↓

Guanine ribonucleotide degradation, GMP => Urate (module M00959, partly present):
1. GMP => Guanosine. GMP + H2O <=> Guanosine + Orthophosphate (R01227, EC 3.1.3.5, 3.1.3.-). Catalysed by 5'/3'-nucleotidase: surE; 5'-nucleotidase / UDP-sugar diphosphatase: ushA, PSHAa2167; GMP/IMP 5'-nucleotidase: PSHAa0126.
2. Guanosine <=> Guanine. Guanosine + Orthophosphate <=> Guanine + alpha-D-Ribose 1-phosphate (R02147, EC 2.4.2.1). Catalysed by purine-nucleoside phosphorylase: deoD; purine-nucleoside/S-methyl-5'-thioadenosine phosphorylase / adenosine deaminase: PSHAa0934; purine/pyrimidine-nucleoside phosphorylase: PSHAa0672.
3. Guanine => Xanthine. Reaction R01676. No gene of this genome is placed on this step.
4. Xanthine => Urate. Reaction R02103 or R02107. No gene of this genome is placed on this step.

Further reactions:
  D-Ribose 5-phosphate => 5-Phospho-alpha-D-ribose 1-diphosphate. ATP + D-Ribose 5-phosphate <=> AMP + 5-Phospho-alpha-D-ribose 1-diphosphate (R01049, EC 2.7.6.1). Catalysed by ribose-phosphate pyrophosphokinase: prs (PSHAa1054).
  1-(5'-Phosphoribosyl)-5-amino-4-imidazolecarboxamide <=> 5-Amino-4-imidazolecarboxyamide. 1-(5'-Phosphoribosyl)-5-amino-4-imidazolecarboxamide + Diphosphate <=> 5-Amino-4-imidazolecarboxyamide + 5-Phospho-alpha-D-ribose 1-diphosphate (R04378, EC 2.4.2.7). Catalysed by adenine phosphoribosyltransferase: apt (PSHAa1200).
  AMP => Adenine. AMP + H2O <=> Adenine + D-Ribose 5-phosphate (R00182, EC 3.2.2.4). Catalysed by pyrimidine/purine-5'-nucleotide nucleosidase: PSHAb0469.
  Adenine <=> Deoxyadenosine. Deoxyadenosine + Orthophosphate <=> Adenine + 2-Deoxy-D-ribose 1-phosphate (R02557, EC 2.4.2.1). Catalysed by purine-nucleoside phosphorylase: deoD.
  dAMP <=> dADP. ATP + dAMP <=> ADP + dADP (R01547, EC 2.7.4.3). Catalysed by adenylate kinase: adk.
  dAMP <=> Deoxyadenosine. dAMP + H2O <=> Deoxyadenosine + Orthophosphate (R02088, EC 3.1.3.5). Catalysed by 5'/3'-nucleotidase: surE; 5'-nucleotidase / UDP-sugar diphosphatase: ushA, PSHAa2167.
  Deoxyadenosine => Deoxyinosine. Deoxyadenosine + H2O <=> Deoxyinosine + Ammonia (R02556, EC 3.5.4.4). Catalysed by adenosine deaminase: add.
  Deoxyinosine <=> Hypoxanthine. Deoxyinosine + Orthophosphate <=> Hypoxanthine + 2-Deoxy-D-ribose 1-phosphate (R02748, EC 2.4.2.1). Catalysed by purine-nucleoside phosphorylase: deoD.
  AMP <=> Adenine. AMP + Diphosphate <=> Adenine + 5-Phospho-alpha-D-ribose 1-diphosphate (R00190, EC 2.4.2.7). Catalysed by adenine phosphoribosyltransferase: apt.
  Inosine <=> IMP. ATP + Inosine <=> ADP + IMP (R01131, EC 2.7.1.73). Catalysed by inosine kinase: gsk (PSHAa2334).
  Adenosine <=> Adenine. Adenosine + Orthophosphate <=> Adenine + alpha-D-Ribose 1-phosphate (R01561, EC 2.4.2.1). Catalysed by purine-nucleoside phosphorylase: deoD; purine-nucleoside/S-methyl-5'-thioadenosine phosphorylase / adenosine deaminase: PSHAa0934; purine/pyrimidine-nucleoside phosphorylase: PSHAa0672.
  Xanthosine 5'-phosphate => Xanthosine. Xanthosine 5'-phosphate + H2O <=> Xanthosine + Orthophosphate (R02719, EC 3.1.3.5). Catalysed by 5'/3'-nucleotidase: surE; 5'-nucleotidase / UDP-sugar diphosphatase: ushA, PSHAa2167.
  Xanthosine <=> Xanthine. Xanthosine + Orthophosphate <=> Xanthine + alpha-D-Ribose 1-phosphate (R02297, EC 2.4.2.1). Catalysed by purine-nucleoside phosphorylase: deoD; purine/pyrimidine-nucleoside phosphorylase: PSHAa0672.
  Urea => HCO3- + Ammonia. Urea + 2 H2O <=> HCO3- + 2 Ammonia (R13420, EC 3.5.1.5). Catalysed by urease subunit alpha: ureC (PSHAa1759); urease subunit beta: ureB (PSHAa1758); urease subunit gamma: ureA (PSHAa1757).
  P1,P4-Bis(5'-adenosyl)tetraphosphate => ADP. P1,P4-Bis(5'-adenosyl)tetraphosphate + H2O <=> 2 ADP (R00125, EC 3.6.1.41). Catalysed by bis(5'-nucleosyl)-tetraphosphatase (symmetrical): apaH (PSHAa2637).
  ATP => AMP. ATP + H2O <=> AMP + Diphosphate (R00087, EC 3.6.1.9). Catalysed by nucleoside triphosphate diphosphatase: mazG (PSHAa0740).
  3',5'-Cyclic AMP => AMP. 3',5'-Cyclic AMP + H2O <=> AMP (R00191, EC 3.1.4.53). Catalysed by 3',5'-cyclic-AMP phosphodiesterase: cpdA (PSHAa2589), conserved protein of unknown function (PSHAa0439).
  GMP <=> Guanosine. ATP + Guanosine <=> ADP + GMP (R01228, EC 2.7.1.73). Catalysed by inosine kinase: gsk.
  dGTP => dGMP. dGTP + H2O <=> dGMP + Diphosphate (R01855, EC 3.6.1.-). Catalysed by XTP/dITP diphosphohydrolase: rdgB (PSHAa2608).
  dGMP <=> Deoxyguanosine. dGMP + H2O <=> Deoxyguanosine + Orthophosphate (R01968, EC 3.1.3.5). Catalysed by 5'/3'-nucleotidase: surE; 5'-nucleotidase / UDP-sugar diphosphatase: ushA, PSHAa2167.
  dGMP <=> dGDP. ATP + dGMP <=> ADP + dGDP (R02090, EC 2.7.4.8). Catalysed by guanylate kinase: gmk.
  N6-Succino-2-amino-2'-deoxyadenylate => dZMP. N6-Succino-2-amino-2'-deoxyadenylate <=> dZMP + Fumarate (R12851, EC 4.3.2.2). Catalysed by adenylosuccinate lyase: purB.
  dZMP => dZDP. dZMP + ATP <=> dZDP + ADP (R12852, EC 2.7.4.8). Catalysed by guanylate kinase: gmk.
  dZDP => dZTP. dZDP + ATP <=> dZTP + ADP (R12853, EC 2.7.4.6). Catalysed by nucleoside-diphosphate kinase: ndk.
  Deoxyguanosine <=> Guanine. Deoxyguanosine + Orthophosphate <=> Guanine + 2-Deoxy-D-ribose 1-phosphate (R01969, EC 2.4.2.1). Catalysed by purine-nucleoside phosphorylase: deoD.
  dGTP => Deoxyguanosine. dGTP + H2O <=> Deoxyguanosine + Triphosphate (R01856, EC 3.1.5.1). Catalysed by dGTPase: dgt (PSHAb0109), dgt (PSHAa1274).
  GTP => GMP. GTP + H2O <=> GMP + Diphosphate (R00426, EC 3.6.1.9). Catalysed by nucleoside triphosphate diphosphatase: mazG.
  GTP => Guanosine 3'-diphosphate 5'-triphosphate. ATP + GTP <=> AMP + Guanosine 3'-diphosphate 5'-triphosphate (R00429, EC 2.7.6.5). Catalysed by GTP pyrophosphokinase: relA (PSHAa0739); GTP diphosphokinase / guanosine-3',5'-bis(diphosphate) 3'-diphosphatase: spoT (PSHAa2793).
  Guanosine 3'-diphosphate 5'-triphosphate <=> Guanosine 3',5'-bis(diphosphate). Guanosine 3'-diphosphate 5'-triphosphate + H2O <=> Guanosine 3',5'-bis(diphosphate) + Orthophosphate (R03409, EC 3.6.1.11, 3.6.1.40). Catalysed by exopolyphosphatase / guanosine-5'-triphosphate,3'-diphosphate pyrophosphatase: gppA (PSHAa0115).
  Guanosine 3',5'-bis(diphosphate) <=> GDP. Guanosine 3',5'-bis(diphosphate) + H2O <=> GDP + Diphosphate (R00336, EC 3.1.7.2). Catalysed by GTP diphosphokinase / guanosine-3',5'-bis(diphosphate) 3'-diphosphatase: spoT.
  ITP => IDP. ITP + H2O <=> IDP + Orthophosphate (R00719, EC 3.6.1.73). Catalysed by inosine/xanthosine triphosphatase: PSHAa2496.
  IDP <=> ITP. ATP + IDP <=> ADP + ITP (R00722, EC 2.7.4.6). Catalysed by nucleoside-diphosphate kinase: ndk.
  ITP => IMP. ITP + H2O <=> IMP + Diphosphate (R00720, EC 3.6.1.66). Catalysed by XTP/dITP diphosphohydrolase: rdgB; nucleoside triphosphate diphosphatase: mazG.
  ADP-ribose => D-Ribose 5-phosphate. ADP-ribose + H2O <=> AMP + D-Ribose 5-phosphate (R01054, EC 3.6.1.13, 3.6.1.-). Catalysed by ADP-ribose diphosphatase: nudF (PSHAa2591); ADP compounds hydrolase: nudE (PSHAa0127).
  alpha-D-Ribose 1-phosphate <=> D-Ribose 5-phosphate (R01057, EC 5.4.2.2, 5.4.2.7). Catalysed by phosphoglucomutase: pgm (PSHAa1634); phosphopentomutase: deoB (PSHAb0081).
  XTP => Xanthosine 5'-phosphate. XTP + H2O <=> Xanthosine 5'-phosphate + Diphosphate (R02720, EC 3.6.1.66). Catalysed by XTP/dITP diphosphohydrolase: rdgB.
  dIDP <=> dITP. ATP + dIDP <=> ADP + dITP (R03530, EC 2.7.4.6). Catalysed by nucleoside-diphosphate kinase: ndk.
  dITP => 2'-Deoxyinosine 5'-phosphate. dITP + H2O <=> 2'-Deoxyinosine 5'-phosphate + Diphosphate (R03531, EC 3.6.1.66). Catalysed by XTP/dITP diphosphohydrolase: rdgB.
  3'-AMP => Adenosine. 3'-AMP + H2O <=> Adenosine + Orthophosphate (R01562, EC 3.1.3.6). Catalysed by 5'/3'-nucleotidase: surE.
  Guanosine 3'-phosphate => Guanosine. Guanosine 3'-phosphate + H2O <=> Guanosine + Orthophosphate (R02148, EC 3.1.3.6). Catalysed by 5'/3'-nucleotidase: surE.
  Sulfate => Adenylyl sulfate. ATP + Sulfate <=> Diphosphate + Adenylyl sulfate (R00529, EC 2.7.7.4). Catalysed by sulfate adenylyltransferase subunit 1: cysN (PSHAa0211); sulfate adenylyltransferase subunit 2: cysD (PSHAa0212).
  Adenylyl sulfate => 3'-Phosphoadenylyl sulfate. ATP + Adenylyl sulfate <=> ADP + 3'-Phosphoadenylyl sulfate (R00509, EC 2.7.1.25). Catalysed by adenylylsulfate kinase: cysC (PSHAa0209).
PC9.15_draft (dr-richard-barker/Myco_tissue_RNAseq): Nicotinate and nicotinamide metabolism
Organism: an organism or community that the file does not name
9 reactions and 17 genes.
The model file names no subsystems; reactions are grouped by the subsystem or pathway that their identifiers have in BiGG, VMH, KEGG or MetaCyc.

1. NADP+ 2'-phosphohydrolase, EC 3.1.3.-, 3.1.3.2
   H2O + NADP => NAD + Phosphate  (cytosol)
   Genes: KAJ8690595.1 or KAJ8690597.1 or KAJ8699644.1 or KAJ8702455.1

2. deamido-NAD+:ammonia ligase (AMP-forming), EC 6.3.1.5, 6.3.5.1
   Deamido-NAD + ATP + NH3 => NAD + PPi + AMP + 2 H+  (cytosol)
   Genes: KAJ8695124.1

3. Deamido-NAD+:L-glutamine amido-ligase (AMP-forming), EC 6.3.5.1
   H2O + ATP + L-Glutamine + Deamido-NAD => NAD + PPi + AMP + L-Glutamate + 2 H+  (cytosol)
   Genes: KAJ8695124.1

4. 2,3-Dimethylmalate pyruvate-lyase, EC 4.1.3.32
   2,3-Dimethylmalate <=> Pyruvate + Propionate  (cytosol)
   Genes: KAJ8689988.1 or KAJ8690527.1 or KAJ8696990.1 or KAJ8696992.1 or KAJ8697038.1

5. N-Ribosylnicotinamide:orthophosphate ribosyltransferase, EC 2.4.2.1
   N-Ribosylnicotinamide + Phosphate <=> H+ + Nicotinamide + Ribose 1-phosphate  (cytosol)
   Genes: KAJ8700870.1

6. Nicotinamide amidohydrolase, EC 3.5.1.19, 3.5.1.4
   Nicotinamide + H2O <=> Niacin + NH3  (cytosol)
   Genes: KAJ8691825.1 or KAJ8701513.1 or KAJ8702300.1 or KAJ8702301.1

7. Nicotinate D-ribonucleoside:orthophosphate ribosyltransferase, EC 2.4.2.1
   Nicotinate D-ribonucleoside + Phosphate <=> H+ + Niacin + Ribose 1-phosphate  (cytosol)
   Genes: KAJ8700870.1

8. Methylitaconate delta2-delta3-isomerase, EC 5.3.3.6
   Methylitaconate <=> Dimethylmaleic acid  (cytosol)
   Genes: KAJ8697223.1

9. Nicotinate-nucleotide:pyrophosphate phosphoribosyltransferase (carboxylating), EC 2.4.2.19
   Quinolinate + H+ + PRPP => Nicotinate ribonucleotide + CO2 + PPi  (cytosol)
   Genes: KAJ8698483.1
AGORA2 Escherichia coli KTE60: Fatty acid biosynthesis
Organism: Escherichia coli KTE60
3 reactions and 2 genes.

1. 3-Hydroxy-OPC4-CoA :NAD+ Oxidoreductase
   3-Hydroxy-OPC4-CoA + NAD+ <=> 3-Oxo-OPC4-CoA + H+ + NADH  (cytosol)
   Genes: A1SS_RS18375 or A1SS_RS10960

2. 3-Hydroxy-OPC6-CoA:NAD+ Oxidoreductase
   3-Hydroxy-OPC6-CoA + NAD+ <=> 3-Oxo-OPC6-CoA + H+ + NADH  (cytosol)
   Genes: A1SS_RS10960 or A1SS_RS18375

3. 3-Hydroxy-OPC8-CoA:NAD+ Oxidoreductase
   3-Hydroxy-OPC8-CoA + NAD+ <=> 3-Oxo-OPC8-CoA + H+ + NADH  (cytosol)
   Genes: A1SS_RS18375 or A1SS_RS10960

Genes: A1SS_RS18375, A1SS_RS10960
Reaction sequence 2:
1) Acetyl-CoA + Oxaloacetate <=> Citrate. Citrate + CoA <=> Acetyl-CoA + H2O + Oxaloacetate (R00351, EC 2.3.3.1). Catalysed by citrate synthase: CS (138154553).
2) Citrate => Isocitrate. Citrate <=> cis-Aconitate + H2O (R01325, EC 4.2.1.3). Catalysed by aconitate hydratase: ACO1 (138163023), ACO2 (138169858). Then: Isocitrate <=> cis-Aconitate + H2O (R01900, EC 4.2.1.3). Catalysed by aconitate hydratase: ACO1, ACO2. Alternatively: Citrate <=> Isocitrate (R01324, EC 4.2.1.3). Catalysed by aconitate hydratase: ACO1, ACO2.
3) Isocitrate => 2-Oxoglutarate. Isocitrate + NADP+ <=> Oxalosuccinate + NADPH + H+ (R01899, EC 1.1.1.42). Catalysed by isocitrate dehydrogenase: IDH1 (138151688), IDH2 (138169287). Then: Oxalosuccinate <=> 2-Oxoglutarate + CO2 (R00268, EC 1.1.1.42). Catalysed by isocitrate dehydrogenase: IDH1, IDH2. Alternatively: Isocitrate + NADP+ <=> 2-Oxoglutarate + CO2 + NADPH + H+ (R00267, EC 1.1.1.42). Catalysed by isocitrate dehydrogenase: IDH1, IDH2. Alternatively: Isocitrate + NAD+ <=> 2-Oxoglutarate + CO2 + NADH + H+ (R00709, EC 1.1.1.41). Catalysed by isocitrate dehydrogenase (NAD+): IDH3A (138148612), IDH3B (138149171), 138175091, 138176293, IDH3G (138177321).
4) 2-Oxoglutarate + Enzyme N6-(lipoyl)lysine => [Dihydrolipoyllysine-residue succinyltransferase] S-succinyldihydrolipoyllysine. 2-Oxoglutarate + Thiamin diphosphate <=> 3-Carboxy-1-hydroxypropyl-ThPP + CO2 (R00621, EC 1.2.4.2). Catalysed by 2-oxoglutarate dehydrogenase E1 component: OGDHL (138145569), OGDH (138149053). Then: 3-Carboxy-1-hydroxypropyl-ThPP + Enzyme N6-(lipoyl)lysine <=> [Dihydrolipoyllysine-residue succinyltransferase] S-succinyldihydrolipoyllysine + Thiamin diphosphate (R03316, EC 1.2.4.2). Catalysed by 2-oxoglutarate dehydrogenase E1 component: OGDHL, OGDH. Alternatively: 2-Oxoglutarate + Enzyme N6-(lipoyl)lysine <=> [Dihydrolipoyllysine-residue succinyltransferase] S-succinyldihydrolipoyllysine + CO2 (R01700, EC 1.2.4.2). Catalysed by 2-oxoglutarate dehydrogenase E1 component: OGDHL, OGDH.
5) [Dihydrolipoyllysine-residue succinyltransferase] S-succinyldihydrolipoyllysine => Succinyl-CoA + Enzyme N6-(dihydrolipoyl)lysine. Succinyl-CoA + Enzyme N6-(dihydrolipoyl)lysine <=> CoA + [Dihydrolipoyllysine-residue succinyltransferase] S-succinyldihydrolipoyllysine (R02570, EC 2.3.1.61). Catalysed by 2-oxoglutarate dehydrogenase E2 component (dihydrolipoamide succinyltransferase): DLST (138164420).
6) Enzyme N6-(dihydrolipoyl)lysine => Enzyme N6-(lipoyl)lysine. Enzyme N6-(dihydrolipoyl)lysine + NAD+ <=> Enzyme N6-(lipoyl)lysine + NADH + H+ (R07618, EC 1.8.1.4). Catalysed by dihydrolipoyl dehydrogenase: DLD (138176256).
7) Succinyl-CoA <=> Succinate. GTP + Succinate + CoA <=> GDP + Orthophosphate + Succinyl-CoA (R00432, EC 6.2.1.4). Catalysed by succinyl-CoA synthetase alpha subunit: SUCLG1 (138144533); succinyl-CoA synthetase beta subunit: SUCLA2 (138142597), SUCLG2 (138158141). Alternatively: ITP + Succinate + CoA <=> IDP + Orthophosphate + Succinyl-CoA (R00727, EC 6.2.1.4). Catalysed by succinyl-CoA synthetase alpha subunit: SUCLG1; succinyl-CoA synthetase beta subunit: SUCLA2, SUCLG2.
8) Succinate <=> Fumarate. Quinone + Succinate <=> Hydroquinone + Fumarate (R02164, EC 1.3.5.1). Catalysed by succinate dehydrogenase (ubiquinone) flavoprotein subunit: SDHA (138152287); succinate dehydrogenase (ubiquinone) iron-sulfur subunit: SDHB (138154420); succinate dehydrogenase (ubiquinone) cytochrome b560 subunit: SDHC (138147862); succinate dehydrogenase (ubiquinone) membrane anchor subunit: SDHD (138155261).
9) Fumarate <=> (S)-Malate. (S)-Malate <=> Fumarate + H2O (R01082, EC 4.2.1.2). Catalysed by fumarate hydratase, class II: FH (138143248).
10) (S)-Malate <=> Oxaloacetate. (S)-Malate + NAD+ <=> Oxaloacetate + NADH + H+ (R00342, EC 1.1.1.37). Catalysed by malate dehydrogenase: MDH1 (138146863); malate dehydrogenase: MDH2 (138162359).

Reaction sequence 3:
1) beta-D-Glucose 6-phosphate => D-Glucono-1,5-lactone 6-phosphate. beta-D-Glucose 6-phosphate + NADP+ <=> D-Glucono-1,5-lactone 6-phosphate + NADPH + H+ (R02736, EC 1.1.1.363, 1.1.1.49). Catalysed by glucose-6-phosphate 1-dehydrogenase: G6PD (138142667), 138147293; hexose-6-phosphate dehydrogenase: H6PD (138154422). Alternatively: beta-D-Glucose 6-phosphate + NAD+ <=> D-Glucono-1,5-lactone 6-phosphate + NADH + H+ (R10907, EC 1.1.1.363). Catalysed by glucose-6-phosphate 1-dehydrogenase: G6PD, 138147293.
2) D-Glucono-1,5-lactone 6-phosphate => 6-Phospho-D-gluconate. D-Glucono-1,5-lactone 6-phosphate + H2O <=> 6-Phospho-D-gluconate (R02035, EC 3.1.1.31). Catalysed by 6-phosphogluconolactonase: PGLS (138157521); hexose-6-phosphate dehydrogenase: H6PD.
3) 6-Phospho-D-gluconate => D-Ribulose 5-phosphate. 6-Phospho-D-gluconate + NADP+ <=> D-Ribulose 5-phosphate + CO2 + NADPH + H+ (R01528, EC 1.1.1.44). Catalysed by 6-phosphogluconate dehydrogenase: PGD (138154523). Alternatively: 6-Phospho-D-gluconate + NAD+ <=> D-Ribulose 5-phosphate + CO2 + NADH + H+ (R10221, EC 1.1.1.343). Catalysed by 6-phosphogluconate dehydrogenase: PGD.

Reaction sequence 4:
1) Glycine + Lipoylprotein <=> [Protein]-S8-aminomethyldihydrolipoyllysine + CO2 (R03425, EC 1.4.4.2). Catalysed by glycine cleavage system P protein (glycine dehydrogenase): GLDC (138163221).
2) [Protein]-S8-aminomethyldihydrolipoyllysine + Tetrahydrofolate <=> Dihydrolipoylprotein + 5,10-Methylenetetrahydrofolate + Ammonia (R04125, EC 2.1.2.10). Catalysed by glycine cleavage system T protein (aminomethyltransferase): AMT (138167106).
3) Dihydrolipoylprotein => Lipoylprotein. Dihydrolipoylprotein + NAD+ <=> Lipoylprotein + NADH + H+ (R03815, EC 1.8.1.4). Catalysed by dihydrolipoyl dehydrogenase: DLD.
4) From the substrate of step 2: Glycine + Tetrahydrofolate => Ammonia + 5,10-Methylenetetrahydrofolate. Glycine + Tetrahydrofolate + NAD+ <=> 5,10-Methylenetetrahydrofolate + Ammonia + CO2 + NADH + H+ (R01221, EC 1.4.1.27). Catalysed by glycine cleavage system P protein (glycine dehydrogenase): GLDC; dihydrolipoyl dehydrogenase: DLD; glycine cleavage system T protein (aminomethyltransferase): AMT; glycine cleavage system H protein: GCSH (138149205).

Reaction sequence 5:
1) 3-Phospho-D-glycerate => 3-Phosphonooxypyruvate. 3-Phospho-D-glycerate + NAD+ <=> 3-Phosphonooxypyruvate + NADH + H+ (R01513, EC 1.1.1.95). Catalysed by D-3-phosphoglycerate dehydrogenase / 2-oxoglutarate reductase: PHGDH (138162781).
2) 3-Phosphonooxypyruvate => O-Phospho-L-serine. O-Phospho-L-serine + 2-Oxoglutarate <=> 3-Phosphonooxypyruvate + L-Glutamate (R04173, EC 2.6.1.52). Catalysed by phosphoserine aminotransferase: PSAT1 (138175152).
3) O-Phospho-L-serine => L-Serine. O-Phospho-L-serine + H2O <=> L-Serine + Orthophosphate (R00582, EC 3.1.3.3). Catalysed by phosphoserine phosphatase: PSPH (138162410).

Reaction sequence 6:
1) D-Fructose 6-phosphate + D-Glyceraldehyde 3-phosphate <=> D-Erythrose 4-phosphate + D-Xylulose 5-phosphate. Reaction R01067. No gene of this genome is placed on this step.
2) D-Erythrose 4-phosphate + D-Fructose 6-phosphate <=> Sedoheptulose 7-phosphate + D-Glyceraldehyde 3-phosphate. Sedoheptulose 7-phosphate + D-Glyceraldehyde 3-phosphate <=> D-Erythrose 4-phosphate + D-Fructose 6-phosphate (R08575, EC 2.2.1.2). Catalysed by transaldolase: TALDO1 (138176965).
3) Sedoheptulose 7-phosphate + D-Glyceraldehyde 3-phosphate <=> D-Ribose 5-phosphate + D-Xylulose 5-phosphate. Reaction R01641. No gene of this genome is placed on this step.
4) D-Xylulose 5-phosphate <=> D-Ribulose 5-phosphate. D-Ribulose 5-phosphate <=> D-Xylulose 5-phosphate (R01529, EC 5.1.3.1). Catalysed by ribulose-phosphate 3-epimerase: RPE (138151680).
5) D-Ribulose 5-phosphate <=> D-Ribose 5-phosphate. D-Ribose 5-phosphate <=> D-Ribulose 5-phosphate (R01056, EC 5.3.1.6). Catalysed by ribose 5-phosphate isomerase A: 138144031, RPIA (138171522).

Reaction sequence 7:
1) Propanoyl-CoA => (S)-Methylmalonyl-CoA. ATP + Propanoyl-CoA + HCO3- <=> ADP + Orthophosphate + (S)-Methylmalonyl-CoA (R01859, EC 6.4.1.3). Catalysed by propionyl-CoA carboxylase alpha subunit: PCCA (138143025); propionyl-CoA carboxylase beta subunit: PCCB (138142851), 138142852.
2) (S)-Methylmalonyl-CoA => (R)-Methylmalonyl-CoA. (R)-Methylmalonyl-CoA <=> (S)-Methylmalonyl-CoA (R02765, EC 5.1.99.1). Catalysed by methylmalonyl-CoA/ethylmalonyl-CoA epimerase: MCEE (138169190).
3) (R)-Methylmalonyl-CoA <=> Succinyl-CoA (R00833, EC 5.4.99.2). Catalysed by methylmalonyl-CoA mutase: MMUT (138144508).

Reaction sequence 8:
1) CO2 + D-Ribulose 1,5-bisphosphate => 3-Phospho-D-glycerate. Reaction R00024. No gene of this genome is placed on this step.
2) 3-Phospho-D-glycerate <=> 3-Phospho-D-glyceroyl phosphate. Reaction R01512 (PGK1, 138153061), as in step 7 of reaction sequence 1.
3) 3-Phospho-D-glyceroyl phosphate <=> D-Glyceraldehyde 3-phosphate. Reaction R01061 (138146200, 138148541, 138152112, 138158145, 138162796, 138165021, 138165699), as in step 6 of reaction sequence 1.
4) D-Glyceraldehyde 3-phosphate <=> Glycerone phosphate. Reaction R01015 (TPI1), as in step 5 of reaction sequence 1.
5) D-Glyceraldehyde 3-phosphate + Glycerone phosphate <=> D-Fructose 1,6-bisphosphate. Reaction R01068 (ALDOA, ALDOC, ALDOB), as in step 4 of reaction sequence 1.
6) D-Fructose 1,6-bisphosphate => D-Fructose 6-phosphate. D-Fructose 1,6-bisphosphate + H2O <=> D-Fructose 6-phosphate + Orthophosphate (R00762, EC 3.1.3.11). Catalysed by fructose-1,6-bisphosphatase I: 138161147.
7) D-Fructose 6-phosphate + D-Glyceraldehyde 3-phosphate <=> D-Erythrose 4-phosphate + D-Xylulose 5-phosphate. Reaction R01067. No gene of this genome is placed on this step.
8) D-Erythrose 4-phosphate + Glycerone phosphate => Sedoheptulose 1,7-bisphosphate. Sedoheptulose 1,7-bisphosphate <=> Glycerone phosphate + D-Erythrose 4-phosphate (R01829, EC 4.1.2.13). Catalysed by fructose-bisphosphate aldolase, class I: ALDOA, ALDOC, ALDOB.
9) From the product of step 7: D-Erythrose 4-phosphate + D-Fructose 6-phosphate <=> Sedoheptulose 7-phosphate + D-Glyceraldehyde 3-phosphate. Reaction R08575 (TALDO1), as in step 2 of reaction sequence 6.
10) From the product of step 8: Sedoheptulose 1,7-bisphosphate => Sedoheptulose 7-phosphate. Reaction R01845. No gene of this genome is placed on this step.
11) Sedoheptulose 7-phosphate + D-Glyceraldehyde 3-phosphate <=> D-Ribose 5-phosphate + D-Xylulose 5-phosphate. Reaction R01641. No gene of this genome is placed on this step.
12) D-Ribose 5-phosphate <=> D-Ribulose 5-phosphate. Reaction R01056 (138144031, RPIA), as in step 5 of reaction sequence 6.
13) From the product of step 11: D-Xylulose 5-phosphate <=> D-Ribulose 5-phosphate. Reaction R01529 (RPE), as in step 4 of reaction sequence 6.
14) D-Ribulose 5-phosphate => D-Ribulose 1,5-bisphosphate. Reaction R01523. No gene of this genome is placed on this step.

↑

## Task goal
Nothing beyond the lines from the start of the entries through the line with "1. GMP => Guanosine." should appear. Repeat those lines exactly, both ends included.

## Exercise response
Guanine ribonucleotide degradation, GMP => Urate (module M00959, partly present):
1. GMP => Guanosine. GMP + H2O <=> Guanosine + Orthophosphate (R01227, EC 3.1.3.5, 3.1.3.-). Catalysed by 5'/3'-nucleotidase: surE; 5'-nucleotidase / UDP-sugar diphosphatase: ushA, PSHAa2167; GMP/IMP 5'-nucleotidase: PSHAa0126.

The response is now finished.